[[ RECORDS FOR PROCESSING, beginning ]]

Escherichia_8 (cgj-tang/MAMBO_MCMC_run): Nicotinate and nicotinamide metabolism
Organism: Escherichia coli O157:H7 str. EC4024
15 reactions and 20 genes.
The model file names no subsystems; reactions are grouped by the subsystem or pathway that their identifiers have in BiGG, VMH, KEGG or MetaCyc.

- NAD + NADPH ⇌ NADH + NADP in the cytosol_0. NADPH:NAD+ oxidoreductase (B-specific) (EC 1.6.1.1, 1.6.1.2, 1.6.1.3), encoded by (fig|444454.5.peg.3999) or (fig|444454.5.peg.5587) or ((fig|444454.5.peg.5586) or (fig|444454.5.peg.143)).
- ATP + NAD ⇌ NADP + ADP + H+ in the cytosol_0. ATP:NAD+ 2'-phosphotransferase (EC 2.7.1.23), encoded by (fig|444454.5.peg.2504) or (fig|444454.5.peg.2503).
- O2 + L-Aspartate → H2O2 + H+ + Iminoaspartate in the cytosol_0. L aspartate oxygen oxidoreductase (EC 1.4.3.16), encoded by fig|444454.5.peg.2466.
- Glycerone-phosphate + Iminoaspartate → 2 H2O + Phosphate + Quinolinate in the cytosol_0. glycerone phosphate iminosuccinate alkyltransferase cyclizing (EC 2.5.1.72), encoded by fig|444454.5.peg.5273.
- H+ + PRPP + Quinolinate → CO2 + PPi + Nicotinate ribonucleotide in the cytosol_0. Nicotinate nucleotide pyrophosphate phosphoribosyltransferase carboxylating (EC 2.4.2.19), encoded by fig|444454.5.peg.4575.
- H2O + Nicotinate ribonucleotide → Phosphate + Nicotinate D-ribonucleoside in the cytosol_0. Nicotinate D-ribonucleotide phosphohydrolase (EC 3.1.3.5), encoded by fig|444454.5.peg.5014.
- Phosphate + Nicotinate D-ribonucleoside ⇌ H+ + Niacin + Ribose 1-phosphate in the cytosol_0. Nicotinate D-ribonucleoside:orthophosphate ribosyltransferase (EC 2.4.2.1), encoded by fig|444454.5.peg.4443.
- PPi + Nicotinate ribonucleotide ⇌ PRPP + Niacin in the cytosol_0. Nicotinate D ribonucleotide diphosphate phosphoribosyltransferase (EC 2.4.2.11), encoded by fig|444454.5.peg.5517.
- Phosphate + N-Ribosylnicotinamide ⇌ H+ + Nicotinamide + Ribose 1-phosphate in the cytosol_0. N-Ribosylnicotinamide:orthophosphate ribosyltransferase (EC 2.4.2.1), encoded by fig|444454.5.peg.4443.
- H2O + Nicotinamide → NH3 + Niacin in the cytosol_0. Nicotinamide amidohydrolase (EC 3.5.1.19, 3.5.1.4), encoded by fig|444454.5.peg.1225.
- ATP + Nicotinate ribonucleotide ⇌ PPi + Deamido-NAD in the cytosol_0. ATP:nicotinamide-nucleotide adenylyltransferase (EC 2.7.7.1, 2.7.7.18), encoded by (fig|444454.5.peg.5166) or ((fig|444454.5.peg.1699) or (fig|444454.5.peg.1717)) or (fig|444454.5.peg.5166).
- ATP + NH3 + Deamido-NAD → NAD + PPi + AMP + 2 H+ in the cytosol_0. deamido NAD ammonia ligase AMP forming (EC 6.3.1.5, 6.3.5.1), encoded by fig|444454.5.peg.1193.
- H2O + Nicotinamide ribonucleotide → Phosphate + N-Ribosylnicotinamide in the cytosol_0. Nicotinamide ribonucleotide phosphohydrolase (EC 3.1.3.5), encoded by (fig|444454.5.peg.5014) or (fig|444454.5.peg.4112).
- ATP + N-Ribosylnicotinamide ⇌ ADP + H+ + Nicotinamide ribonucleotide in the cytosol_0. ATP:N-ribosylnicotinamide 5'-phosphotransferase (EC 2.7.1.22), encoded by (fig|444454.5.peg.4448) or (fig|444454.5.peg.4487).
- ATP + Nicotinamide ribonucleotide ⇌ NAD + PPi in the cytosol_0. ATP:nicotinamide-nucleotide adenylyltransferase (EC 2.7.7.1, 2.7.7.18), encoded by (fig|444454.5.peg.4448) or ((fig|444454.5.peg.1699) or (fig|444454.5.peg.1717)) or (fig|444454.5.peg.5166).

[[ RECORDS FOR PROCESSING, end ]]
[[ RECORDS FOR PROCESSING, beginning ]]

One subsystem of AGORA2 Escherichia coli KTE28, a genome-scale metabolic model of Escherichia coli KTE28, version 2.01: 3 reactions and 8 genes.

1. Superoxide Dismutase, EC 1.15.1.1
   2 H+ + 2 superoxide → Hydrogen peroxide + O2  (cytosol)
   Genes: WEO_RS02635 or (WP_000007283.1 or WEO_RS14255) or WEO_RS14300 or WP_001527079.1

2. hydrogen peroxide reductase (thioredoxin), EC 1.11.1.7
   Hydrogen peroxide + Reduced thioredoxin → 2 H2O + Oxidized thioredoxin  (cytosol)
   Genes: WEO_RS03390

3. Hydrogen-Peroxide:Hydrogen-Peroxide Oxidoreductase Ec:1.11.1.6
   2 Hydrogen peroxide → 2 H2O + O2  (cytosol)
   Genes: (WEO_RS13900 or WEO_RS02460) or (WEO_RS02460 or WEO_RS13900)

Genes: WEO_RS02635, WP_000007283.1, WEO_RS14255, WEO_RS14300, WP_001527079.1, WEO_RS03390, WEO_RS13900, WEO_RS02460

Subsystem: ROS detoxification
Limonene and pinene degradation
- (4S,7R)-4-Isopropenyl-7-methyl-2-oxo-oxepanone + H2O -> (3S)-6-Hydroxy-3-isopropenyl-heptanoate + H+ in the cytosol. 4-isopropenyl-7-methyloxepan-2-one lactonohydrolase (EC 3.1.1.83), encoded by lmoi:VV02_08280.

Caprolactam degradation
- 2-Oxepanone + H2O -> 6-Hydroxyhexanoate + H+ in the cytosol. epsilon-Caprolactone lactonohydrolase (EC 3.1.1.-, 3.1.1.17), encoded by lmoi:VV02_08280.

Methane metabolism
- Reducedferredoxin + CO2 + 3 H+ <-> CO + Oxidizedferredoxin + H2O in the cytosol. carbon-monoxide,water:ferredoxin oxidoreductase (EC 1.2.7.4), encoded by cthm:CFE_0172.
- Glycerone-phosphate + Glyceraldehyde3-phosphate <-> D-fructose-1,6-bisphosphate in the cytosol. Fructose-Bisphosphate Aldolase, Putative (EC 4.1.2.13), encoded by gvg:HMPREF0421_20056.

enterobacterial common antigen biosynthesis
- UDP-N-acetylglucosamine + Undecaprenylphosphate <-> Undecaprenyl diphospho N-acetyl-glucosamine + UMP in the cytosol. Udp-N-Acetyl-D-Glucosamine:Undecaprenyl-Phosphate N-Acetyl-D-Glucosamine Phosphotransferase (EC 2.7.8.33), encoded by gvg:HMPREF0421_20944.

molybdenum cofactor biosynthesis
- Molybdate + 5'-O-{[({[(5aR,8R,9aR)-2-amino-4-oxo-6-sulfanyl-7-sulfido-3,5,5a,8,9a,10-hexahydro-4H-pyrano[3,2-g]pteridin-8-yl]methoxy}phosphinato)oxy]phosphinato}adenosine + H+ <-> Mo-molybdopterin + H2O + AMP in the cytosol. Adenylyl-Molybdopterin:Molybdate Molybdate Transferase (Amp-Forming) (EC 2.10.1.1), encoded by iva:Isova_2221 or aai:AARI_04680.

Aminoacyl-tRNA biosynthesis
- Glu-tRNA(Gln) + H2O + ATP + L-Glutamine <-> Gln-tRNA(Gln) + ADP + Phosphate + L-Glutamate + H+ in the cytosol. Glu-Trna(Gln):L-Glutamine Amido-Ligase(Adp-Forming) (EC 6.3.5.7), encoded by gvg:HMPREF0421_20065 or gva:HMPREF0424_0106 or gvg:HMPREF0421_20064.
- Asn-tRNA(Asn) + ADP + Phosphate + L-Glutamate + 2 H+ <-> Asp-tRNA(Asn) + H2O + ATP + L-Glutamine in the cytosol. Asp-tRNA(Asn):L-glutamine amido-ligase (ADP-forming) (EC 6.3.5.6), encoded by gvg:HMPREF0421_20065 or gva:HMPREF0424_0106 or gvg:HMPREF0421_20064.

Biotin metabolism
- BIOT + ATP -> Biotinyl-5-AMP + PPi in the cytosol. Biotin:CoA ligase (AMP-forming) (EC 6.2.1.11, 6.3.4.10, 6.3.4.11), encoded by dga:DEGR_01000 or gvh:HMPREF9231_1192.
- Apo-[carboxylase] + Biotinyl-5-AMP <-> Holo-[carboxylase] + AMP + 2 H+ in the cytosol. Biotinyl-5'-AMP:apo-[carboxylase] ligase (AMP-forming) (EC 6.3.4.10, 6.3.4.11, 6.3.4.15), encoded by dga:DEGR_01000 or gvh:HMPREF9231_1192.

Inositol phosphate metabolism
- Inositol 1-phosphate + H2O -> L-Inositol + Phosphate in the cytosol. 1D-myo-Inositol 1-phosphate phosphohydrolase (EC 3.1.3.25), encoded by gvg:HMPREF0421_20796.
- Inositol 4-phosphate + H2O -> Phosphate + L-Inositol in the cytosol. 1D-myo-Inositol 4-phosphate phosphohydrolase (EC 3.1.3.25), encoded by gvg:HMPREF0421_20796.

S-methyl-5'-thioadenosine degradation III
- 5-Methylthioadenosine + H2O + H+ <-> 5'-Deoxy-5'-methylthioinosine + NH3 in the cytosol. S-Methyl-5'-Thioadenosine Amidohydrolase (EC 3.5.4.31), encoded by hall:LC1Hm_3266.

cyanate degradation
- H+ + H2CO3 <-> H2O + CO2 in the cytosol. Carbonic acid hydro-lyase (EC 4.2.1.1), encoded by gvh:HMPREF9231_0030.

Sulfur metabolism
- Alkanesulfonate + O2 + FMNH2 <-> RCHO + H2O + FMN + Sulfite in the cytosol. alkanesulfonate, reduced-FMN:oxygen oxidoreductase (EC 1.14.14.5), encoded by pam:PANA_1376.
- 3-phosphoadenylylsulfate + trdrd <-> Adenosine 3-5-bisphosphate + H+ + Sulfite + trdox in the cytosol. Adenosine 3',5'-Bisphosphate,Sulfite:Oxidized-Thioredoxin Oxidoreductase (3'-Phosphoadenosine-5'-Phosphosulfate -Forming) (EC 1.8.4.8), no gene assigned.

[[ RECORDS FOR PROCESSING, end ]]

The lines you need are those with the word "Inositol"; list them from the entries.

Inositol phosphate metabolism
- Inositol 1-phosphate + H2O -> L-Inositol + Phosphate in the cytosol. 1D-myo-Inositol 1-phosphate phosphohydrolase (EC 3.1.3.25), encoded by gvg:HMPREF0421_20796.
- Inositol 4-phosphate + H2O -> Phosphate + L-Inositol in the cytosol. 1D-myo-Inositol 4-phosphate phosphohydrolase (EC 3.1.3.25), encoded by gvg:HMPREF0421_20796.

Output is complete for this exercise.